§ Goal of the exercise: Could you please write out the data shown below, exactly and in full?
Stored data section start
Set: THRB
Species: Homo sapiens
Database: Harmonizome dataset JASPAR Predicted Human Transcription Factor Targets 2025
Description: thyroid hormone receptor, beta. The protein encoded by this gene is a nuclear hormone receptor for triiodothyronine. It is one of the several receptors for thyroid hormone, and has been shown to mediate the biological activities of thyroid hormone. Knockout studies in mice suggest that the different receptors, while having certain extent of redundancy, may mediate different functions of thyroid hormone. Mutations in this gene are known to be a cause of generalized thyroid hormone resistance (GTHR), a syndrome characterized by goiter and high levels of circulating thyroid hormone (T3-T4), with normal or slightly elevated thyroid stimulating hormone (TSH). Several alternatively spliced transcript variants encoding the same protein have been observed for this gene. [provided by RefSeq, Jul 2008] (NCBI Entrez Gene Database, 7068)
Link: https://ncbi.nlm.nih.gov/gene/7068
Set type: transcription factor
Association: target gene-transcription factor associations predicted using known transcription factor binding site motifs
Measurement: association by computational motif search

Genes (2500):
H4C15, H3C7, SYCE3, TRIM6-TRIM34, TSPY10, SLC39A13-AS1, ASMTL, H2AC11, PDE4C, CIMAP1A, DHRSX, ZBED1, CHMP1A, SPATA33, SLC38A1, PRR20E, PRAMEF26, NAT8, TSPAN32, S1PR4, NANOS2, COX8C, CAPN11, AGXT, CEACAM21,
UNKL, TAGLN2, PLPPR2, OPN1MW3, MPG, DUT-AS1, ARMCX5-GPRASP2, FUT6, ALPP, CNDP1, CLK3, GRK2, TBC1D3G, TARP, NCAPG2, CROCC2, H2AC19, CALML6, PAEP, LGALS9C, TTF2, IL17F, DNMT3L, PNKD, FCRLB,
LGALS3, SLC4A2, GALNT18, SFTPA2, TTLL10, TMEM82, HOXB1, SPINT4, PRAMEF33, PRR23D2, MMAB, EIF3I, MOGAT2, MYZAP, ZMAT5, PKMYT1, SEMA4B, DCAF8L1, MRPL37, ZP4, PRSS58, ACOX2, GP6, RBM14-RBM4, ZG16,
SRMS, TBC1D3I, CPNE2, MIURF, ZNF212, SMIM29, RANBP17, MYBPC3, AQP12A, SPANXA2, PSG4, COQ8B, RHOD, MCPH1, AURKAIP1, TAC4, NT5DC3, ZNF626, TBC1D26, ATP5ME, FAM236C, SGK3, PRKCA, ZNF547, BATF2,
SYNGAP1, ACY3, REXO2, ARHGAP5, HNRNPCL4, OTOP2, RNASE12, NLRP4, OVOL1, CHEK2, PROC, KRTAP2-3, HERC3, KLHL30, PON3, POTEF, FBF1, FIBCD1, DGAT1, PERM1, ZNF395, SUPT7L, FBXL15, VSIG2, TCP10L,
GUCY2C, ZFPM1, RNASE1, P2RX6, POTEB3, CMIP, DEFB119, PEDS1, POLRMT, MX2, RAMP3, VDAC2, CST9, CFAP73, CT45A10, ZNF839, TBC1D28, ATP5F1E, NMS, USP1, LY6L, NDUFAB1, SLTM, MYO1G, CT45A8,
ATP5MC3, LILRA4, GOLGA6L7, CYBA, KCNH8, ESAM, TUBB, DDTL, TMEM92, MIA3, SPAM1, ACADM, IL17REL, SPTBN5, RDH16, NXF2, SYS1, CABLES2, SUSD2, TUBA3C, NBPF19, THPO, PLK5, ACTMAP, PTP4A3,
EIF3A, PRKD2, MAP7D1, NSFL1C, IRAK4, TSPAN16, IL24, LMF2, HBG1, APOC3, KLC3, EFCAB10, OR10AD1, SPNS1, UBC, RNF223, CDH20, PIKFYVE, WDR64, SLC48A1, LGR6, SDE2, TRIM49D2, FAM110D, MUC17,
SLC23A1, BCL2L15, LCN2, PIGQ, NHLRC4, MAGEB3, NANOS3, LRP5, IFITM10, DIDO1, DNMT3B, BCR, PLEKHN1, DDI2, PSG8, LIF, CAPZA2, DPEP3, EEF1AKMT3, MPZ, GABRD, MYSM1, SOS1, KYAT1, NPPC,
TBC1D3K, GAL3ST3, CFAP210, CEP95, SIGLEC7, LCE2A, MFGE8, ITGB1BP2, CLSTN2, PRAMEF20, DNTTIP1, CRELD2, CSF2RB, CSF1R, TSPYL2, RASA4, DDB1, TMEM259, PTCD1, MRPL3, RFPL1, TACR1, TNS1, POLGARF, TINAGL1,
Stored data section end
§ Task result:
Set: THRB
Species: Homo sapiens
Database: Harmonizome dataset JASPAR Predicted Human Transcription Factor Targets 2025
Description: thyroid hormone receptor, beta. The protein encoded by this gene is a nuclear hormone receptor for triiodothyronine. It is one of the several receptors for thyroid hormone, and has been shown to mediate the biological activities of thyroid hormone. Knockout studies in mice suggest that the different receptors, while having certain extent of redundancy, may mediate different functions of thyroid hormone. Mutations in this gene are known to be a cause of generalized thyroid hormone resistance (GTHR), a syndrome characterized by goiter and high levels of circulating thyroid hormone (T3-T4), with normal or slightly elevated thyroid stimulating hormone (TSH). Several alternatively spliced transcript variants encoding the same protein have been observed for this gene. [provided by RefSeq, Jul 2008] (NCBI Entrez Gene Database, 7068)
Link: https://ncbi.nlm.nih.gov/gene/7068
Set type: transcription factor
Association: target gene-transcription factor associations predicted using known transcription factor binding site motifs
Measurement: association by computational motif search

Genes (2500):
H4C15, H3C7, SYCE3, TRIM6-TRIM34, TSPY10, SLC39A13-AS1, ASMTL, H2AC11, PDE4C, CIMAP1A, DHRSX, ZBED1, CHMP1A, SPATA33, SLC38A1, PRR20E, PRAMEF26, NAT8, TSPAN32, S1PR4, NANOS2, COX8C, CAPN11, AGXT, CEACAM21,
UNKL, TAGLN2, PLPPR2, OPN1MW3, MPG, DUT-AS1, ARMCX5-GPRASP2, FUT6, ALPP, CNDP1, CLK3, GRK2, TBC1D3G, TARP, NCAPG2, CROCC2, H2AC19, CALML6, PAEP, LGALS9C, TTF2, IL17F, DNMT3L, PNKD, FCRLB,
LGALS3, SLC4A2, GALNT18, SFTPA2, TTLL10, TMEM82, HOXB1, SPINT4, PRAMEF33, PRR23D2, MMAB, EIF3I, MOGAT2, MYZAP, ZMAT5, PKMYT1, SEMA4B, DCAF8L1, MRPL37, ZP4, PRSS58, ACOX2, GP6, RBM14-RBM4, ZG16,
SRMS, TBC1D3I, CPNE2, MIURF, ZNF212, SMIM29, RANBP17, MYBPC3, AQP12A, SPANXA2, PSG4, COQ8B, RHOD, MCPH1, AURKAIP1, TAC4, NT5DC3, ZNF626, TBC1D26, ATP5ME, FAM236C, SGK3, PRKCA, ZNF547, BATF2,
SYNGAP1, ACY3, REXO2, ARHGAP5, HNRNPCL4, OTOP2, RNASE12, NLRP4, OVOL1, CHEK2, PROC, KRTAP2-3, HERC3, KLHL30, PON3, POTEF, FBF1, FIBCD1, DGAT1, PERM1, ZNF395, SUPT7L, FBXL15, VSIG2, TCP10L,
GUCY2C, ZFPM1, RNASE1, P2RX6, POTEB3, CMIP, DEFB119, PEDS1, POLRMT, MX2, RAMP3, VDAC2, CST9, CFAP73, CT45A10, ZNF839, TBC1D28, ATP5F1E, NMS, USP1, LY6L, NDUFAB1, SLTM, MYO1G, CT45A8,
ATP5MC3, LILRA4, GOLGA6L7, CYBA, KCNH8, ESAM, TUBB, DDTL, TMEM92, MIA3, SPAM1, ACADM, IL17REL, SPTBN5, RDH16, NXF2, SYS1, CABLES2, SUSD2, TUBA3C, NBPF19, THPO, PLK5, ACTMAP, PTP4A3,
EIF3A, PRKD2, MAP7D1, NSFL1C, IRAK4, TSPAN16, IL24, LMF2, HBG1, APOC3, KLC3, EFCAB10, OR10AD1, SPNS1, UBC, RNF223, CDH20, PIKFYVE, WDR64, SLC48A1, LGR6, SDE2, TRIM49D2, FAM110D, MUC17,
SLC23A1, BCL2L15, LCN2, PIGQ, NHLRC4, MAGEB3, NANOS3, LRP5, IFITM10, DIDO1, DNMT3B, BCR, PLEKHN1, DDI2, PSG8, LIF, CAPZA2, DPEP3, EEF1AKMT3, MPZ, GABRD, MYSM1, SOS1, KYAT1, NPPC,
TBC1D3K, GAL3ST3, CFAP210, CEP95, SIGLEC7, LCE2A, MFGE8, ITGB1BP2, CLSTN2, PRAMEF20, DNTTIP1, CRELD2, CSF2RB, CSF1R, TSPYL2, RASA4, DDB1, TMEM259, PTCD1, MRPL3, RFPL1, TACR1, TNS1, POLGARF, TINAGL1,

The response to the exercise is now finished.